Transcribe word for word the lines below from the line with "4-Hydroxybutyryl-CoA <=> Crotonoyl-CoA." through the line with "Succinate <=> Succinyl-CoA.", ends included.
══ RECORDS SHOWN
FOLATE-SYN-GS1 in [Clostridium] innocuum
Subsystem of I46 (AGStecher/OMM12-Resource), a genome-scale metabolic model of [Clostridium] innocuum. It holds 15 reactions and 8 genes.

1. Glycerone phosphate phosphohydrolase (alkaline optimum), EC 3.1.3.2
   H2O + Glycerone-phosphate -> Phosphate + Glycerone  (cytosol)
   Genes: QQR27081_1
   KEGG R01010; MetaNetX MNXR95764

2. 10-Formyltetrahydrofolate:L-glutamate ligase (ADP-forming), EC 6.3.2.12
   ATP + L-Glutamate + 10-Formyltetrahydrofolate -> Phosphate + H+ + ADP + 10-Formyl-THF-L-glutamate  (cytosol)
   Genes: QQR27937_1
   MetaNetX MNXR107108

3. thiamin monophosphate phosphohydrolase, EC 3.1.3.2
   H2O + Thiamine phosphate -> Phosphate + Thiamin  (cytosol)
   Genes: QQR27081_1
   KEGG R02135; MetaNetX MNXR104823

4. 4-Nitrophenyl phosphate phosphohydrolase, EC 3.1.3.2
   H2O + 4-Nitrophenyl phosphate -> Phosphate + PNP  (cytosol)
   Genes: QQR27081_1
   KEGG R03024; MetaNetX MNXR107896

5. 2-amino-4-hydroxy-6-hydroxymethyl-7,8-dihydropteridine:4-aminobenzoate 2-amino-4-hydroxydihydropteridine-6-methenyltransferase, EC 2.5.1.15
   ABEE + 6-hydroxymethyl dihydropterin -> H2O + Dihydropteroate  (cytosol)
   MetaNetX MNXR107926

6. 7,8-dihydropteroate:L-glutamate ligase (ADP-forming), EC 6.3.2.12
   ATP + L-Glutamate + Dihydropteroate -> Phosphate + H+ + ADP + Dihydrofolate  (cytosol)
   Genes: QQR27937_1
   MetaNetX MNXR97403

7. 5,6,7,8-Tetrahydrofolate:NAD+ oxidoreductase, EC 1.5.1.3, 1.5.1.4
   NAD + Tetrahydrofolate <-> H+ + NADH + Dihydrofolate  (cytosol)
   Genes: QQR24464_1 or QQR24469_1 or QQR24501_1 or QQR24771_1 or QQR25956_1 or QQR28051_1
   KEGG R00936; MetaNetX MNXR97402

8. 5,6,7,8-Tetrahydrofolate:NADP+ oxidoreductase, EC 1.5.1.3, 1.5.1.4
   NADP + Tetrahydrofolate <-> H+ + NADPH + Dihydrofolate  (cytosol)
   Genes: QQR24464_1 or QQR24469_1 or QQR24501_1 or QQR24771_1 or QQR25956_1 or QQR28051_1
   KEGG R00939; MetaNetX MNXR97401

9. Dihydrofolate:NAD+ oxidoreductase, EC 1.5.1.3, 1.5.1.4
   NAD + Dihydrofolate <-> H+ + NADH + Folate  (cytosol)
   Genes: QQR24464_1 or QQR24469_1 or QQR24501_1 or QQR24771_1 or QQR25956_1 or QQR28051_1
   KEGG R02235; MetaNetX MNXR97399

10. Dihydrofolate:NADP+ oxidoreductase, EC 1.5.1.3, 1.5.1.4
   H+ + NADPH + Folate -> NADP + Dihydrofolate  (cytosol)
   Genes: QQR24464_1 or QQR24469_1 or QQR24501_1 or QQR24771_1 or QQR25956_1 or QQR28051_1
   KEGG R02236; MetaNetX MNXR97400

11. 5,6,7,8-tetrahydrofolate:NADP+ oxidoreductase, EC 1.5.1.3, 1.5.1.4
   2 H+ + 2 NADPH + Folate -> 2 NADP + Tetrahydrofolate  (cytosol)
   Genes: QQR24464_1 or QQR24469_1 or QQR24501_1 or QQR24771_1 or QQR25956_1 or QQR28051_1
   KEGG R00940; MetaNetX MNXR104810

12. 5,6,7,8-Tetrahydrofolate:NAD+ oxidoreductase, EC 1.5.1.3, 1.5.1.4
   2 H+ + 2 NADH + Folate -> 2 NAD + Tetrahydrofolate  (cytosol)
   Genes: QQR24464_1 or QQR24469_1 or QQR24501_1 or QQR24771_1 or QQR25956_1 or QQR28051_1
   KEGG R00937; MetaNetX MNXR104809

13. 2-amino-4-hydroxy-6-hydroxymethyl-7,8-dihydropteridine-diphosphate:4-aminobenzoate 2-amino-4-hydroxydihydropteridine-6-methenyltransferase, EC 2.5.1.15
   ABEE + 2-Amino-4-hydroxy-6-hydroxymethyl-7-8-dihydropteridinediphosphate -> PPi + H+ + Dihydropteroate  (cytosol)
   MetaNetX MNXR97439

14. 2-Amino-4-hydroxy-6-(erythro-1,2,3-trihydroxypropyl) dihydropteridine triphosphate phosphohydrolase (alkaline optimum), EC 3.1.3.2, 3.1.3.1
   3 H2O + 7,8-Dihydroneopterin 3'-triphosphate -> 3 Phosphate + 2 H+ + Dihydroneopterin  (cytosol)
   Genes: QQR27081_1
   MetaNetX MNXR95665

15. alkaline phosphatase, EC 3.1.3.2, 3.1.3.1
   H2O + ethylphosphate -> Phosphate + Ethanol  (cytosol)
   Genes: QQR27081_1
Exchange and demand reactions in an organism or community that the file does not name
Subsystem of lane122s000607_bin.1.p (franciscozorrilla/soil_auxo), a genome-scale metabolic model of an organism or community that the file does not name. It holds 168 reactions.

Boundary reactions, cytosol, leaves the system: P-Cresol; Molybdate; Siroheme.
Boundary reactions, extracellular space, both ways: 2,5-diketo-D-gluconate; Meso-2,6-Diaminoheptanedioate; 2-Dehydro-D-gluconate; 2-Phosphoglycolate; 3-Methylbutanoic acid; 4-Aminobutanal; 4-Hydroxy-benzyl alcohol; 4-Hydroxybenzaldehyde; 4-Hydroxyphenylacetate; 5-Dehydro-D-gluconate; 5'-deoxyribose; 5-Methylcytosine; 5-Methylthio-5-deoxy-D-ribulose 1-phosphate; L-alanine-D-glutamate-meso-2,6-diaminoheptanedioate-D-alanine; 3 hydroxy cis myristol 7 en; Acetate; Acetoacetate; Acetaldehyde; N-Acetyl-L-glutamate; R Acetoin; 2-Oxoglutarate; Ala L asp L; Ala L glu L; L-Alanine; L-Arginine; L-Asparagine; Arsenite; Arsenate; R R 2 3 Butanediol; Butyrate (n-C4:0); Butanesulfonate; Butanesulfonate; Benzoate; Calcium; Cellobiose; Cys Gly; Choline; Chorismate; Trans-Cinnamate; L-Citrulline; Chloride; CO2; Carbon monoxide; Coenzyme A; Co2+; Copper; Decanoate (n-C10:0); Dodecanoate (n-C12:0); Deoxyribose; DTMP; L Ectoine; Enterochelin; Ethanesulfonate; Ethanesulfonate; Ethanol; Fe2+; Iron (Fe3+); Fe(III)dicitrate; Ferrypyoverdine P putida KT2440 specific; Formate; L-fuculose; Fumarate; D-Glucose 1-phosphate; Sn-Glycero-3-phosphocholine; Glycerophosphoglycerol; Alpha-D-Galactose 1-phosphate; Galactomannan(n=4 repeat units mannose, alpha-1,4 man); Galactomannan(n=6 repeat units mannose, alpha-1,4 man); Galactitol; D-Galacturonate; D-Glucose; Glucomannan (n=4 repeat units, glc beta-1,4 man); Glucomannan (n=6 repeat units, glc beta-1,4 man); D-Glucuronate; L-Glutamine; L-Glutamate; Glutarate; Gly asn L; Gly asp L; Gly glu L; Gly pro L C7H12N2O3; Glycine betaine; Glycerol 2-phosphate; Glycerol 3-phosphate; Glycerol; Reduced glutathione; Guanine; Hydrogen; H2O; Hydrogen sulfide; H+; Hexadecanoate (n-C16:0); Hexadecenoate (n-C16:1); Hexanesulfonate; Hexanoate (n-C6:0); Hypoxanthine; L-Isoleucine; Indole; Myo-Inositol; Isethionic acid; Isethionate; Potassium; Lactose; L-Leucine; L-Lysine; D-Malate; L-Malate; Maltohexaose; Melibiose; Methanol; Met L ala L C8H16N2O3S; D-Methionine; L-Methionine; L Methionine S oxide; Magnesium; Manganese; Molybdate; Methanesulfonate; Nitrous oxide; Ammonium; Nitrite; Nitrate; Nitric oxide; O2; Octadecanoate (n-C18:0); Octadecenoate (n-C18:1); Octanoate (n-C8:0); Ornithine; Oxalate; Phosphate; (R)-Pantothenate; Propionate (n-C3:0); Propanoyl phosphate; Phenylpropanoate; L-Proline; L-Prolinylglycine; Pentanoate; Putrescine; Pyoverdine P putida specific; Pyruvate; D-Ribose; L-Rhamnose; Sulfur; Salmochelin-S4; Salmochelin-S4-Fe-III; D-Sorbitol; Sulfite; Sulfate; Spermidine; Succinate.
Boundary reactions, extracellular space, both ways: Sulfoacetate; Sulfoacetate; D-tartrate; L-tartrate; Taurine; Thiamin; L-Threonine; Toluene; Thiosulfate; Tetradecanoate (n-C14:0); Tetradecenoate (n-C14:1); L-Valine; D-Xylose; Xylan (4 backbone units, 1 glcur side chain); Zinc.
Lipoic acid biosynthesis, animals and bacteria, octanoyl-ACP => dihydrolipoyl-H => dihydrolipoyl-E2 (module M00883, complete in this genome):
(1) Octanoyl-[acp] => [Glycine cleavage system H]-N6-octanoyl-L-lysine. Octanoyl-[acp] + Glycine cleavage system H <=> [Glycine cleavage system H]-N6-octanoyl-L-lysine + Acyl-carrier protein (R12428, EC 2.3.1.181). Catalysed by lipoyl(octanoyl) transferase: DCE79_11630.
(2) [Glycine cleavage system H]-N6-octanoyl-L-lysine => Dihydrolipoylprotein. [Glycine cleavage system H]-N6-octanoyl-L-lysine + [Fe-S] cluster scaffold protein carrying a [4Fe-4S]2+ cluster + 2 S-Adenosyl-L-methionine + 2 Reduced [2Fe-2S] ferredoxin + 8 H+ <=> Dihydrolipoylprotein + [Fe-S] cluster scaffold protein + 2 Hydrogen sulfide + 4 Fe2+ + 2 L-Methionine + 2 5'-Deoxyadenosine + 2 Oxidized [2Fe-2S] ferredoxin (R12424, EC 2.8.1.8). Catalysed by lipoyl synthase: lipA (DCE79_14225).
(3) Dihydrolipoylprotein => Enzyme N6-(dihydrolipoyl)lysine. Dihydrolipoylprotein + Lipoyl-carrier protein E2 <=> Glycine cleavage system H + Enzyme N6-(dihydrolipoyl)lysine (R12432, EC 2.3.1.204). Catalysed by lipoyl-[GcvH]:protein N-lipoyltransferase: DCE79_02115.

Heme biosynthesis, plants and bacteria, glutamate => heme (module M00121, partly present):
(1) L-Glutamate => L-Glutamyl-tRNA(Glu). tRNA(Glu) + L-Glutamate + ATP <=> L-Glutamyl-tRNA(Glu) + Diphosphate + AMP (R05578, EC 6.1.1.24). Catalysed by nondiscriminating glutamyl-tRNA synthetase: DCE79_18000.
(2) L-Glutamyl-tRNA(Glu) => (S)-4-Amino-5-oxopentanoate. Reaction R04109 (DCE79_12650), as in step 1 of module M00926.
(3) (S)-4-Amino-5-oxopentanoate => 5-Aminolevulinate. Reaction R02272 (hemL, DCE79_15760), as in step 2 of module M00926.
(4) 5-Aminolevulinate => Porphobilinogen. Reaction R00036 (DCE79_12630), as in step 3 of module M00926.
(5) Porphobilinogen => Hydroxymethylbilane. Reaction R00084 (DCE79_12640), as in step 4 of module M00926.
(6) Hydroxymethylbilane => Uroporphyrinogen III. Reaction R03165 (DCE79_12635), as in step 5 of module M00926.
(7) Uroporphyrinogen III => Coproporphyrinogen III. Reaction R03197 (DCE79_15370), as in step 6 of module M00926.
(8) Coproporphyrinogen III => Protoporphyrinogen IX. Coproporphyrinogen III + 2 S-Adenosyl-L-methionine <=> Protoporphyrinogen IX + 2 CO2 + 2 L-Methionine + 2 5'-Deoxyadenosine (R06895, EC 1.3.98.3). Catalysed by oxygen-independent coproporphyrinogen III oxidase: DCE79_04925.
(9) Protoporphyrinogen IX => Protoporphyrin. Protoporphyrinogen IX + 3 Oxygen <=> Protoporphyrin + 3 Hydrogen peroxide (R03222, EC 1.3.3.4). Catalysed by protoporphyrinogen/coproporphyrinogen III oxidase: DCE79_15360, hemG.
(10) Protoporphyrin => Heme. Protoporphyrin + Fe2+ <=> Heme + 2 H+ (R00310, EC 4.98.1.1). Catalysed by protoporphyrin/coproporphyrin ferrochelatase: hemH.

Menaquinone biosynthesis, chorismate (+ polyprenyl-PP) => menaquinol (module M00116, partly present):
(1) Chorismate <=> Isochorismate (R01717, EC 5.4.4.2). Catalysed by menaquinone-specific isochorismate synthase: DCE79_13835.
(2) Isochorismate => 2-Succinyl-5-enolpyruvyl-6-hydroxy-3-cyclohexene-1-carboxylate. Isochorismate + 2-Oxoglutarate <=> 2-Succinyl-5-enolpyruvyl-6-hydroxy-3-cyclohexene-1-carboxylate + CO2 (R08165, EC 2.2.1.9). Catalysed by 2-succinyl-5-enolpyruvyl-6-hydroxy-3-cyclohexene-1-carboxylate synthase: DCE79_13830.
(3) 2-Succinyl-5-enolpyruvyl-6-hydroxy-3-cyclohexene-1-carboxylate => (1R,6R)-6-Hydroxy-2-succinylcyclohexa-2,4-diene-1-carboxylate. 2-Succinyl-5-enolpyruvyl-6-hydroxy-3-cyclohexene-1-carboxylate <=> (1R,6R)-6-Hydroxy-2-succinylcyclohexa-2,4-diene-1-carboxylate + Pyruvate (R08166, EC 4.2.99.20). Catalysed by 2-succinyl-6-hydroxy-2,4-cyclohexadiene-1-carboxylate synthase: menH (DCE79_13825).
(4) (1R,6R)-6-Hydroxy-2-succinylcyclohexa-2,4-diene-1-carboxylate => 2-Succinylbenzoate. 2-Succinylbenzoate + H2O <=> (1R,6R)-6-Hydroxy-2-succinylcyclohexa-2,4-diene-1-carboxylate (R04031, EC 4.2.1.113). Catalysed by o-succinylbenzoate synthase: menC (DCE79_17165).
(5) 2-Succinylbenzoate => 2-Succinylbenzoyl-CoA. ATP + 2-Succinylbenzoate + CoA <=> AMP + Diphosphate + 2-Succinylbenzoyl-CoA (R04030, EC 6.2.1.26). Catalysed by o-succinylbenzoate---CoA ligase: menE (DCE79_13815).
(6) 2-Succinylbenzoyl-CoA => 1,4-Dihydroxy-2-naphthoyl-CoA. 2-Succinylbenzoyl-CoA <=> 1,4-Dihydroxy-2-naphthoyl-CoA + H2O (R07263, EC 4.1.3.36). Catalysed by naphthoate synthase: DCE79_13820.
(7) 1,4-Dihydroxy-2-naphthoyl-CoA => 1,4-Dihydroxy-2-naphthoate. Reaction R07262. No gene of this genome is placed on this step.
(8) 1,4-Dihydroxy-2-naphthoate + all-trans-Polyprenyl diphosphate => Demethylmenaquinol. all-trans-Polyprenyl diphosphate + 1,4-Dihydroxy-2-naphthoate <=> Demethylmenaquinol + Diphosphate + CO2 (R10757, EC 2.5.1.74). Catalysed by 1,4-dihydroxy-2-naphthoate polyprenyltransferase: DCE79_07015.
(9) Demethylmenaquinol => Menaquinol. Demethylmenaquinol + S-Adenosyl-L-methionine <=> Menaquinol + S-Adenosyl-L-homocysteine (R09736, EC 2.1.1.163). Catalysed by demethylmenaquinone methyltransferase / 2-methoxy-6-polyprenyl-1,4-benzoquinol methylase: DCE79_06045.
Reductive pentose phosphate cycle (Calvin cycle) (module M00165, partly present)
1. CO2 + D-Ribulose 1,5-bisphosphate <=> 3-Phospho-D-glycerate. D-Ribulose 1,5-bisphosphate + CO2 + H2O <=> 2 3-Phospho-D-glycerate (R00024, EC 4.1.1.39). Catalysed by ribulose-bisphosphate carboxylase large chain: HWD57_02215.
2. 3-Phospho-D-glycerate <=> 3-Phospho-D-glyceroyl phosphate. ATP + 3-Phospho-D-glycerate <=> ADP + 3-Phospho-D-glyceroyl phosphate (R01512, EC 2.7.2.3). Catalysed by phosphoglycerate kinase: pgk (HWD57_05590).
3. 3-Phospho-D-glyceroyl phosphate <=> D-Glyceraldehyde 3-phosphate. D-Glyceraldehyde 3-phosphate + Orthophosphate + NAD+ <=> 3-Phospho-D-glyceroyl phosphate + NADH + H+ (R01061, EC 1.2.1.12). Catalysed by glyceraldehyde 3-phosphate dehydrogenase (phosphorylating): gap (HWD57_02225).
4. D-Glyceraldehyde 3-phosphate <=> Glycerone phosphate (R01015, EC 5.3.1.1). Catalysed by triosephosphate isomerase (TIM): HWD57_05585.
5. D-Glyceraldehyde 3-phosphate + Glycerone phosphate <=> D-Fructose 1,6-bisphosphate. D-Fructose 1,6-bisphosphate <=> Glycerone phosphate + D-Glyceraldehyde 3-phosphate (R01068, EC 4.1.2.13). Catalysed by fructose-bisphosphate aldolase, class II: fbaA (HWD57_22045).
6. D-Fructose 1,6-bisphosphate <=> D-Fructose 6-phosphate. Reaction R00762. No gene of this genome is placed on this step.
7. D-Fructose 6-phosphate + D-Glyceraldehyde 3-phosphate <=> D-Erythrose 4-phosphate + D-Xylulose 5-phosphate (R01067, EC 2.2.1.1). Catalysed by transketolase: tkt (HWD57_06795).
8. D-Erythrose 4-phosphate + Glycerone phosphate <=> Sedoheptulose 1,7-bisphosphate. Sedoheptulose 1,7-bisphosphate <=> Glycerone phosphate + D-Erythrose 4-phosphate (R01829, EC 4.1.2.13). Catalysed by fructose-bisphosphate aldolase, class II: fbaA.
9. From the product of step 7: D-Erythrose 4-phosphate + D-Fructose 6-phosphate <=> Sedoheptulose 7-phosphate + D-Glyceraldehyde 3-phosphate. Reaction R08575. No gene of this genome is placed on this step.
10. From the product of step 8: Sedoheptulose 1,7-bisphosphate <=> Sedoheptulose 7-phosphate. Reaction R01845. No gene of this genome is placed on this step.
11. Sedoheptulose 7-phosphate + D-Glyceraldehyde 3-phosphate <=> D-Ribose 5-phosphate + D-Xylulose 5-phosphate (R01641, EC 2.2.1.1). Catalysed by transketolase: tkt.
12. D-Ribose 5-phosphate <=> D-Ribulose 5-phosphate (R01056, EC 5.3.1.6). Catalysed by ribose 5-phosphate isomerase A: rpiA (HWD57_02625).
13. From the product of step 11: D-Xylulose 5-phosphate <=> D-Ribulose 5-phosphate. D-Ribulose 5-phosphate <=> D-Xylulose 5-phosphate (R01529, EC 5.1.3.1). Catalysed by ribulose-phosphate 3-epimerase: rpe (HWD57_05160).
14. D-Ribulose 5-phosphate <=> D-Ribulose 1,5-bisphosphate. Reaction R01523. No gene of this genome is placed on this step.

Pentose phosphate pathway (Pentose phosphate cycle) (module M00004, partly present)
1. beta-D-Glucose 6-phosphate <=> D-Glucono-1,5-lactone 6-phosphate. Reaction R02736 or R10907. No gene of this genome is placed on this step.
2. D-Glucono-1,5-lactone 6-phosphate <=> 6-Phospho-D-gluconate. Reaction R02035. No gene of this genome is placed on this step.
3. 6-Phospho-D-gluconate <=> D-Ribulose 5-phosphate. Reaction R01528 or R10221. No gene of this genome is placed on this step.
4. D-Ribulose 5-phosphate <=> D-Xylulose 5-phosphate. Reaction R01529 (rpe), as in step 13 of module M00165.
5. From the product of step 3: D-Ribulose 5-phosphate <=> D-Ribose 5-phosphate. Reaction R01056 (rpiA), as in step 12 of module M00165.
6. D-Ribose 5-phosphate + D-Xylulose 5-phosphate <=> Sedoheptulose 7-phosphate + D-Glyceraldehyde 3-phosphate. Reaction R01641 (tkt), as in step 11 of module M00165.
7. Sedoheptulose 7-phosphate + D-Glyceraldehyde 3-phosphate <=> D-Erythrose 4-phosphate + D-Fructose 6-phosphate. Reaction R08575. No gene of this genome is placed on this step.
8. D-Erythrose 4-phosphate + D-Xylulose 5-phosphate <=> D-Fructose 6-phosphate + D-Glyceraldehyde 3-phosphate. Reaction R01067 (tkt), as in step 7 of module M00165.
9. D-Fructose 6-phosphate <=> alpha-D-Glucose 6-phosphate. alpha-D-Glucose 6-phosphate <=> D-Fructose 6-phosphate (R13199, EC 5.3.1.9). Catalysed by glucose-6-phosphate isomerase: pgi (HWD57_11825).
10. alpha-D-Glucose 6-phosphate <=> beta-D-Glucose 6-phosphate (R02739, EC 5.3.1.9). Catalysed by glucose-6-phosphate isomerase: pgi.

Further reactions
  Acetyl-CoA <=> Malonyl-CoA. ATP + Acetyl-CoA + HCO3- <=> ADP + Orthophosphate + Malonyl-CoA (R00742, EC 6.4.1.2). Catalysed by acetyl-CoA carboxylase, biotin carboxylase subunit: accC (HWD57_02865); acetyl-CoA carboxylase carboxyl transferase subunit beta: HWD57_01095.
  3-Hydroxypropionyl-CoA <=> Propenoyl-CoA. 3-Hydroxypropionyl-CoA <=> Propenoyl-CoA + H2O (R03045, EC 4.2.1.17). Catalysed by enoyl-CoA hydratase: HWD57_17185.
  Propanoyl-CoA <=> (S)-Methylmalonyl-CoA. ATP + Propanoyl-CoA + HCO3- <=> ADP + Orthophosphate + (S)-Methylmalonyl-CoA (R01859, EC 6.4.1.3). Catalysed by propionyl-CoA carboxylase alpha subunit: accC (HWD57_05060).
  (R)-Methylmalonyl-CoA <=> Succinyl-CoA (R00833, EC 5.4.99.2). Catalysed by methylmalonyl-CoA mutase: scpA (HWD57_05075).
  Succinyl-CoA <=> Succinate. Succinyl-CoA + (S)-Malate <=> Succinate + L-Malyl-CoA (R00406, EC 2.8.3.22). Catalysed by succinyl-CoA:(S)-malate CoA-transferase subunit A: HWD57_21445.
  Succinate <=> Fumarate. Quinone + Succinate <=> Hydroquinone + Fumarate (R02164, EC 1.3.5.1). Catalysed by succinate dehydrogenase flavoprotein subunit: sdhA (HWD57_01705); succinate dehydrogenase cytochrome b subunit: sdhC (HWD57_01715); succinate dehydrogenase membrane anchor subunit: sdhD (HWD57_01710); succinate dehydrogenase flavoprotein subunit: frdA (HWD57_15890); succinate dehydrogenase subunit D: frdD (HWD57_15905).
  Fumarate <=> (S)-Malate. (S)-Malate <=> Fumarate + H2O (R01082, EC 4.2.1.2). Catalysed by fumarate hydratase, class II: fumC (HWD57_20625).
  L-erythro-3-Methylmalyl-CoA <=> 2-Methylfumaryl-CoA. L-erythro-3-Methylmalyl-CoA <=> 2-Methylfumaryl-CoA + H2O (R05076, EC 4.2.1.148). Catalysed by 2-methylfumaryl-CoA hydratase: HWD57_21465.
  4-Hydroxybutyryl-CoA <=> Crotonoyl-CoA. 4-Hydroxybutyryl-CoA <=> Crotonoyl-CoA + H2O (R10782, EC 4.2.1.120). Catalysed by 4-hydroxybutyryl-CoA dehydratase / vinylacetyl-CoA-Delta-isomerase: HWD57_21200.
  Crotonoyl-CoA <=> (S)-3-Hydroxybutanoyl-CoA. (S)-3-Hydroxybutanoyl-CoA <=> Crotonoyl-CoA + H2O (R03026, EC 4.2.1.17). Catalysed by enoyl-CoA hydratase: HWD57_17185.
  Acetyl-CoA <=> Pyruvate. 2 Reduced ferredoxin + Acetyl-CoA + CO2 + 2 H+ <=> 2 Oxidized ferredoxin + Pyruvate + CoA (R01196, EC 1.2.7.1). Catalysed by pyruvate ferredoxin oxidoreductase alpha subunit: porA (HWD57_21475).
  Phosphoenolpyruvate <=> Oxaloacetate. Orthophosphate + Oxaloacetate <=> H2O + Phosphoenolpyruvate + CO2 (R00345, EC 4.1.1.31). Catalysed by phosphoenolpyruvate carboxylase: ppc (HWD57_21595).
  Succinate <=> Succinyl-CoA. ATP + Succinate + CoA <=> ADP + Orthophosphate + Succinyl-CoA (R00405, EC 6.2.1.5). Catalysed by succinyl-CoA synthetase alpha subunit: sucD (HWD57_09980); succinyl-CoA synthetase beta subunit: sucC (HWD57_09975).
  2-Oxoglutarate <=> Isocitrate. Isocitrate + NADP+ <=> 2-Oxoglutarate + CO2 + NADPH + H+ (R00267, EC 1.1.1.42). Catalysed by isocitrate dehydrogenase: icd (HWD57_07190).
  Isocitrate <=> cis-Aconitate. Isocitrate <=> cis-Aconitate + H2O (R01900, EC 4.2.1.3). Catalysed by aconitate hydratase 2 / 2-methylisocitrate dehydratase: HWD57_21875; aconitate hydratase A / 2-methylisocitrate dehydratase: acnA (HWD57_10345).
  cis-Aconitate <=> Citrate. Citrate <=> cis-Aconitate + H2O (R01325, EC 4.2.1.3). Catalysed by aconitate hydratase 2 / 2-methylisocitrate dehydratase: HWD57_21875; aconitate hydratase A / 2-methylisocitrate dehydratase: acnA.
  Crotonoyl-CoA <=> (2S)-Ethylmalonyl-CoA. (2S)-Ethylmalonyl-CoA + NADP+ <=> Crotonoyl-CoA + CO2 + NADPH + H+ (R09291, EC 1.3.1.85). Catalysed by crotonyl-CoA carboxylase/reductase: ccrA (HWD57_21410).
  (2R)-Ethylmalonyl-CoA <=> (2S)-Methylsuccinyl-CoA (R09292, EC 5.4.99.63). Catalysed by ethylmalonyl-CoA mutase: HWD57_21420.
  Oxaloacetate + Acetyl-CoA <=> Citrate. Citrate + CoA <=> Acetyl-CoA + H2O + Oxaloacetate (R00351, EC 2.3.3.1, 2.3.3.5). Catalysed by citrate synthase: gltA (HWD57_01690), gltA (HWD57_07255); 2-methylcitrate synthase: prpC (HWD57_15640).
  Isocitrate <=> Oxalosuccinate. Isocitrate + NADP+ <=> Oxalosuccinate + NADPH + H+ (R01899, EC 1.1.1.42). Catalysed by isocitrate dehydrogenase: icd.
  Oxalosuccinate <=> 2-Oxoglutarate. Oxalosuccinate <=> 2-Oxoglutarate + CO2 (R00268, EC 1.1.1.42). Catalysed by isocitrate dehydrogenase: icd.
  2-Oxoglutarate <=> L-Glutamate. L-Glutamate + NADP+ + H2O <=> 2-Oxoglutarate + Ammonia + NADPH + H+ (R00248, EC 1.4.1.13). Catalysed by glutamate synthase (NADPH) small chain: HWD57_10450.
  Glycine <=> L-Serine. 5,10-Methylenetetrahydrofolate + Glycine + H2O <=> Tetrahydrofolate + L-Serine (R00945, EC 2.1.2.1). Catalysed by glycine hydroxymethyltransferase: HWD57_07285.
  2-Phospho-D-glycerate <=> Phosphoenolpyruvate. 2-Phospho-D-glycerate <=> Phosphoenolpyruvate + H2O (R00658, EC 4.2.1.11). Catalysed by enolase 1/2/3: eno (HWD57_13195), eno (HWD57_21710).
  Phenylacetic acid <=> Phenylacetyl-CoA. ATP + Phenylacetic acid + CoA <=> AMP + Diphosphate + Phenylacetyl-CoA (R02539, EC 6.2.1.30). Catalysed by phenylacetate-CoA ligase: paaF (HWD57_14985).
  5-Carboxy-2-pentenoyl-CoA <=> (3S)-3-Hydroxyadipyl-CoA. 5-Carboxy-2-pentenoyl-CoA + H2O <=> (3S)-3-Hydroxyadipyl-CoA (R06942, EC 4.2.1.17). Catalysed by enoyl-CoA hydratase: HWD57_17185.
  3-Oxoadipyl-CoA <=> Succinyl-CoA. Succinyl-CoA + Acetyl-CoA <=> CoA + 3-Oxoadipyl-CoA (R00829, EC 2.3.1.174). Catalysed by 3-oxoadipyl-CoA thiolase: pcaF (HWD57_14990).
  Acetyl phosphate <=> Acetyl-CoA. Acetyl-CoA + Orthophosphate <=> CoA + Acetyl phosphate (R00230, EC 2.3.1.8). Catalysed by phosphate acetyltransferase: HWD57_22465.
════
• **WRITTEN RESPONSE**:
  4-Hydroxybutyryl-CoA <=> Crotonoyl-CoA. 4-Hydroxybutyryl-CoA <=> Crotonoyl-CoA + H2O (R10782, EC 4.2.1.120). Catalysed by 4-hydroxybutyryl-CoA dehydratase / vinylacetyl-CoA-Delta-isomerase: HWD57_21200.
  Crotonoyl-CoA <=> (S)-3-Hydroxybutanoyl-CoA. (S)-3-Hydroxybutanoyl-CoA <=> Crotonoyl-CoA + H2O (R03026, EC 4.2.1.17). Catalysed by enoyl-CoA hydratase: HWD57_17185.
  Acetyl-CoA <=> Pyruvate. 2 Reduced ferredoxin + Acetyl-CoA + CO2 + 2 H+ <=> 2 Oxidized ferredoxin + Pyruvate + CoA (R01196, EC 1.2.7.1). Catalysed by pyruvate ferredoxin oxidoreductase alpha subunit: porA (HWD57_21475).
  Phosphoenolpyruvate <=> Oxaloacetate. Orthophosphate + Oxaloacetate <=> H2O + Phosphoenolpyruvate + CO2 (R00345, EC 4.1.1.31). Catalysed by phosphoenolpyruvate carboxylase: ppc (HWD57_21595).
  Succinate <=> Succinyl-CoA. ATP + Succinate + CoA <=> ADP + Orthophosphate + Succinyl-CoA (R00405, EC 6.2.1.5). Catalysed by succinyl-CoA synthetase alpha subunit: sucD (HWD57_09980); succinyl-CoA synthetase beta subunit: sucC (HWD57_09975).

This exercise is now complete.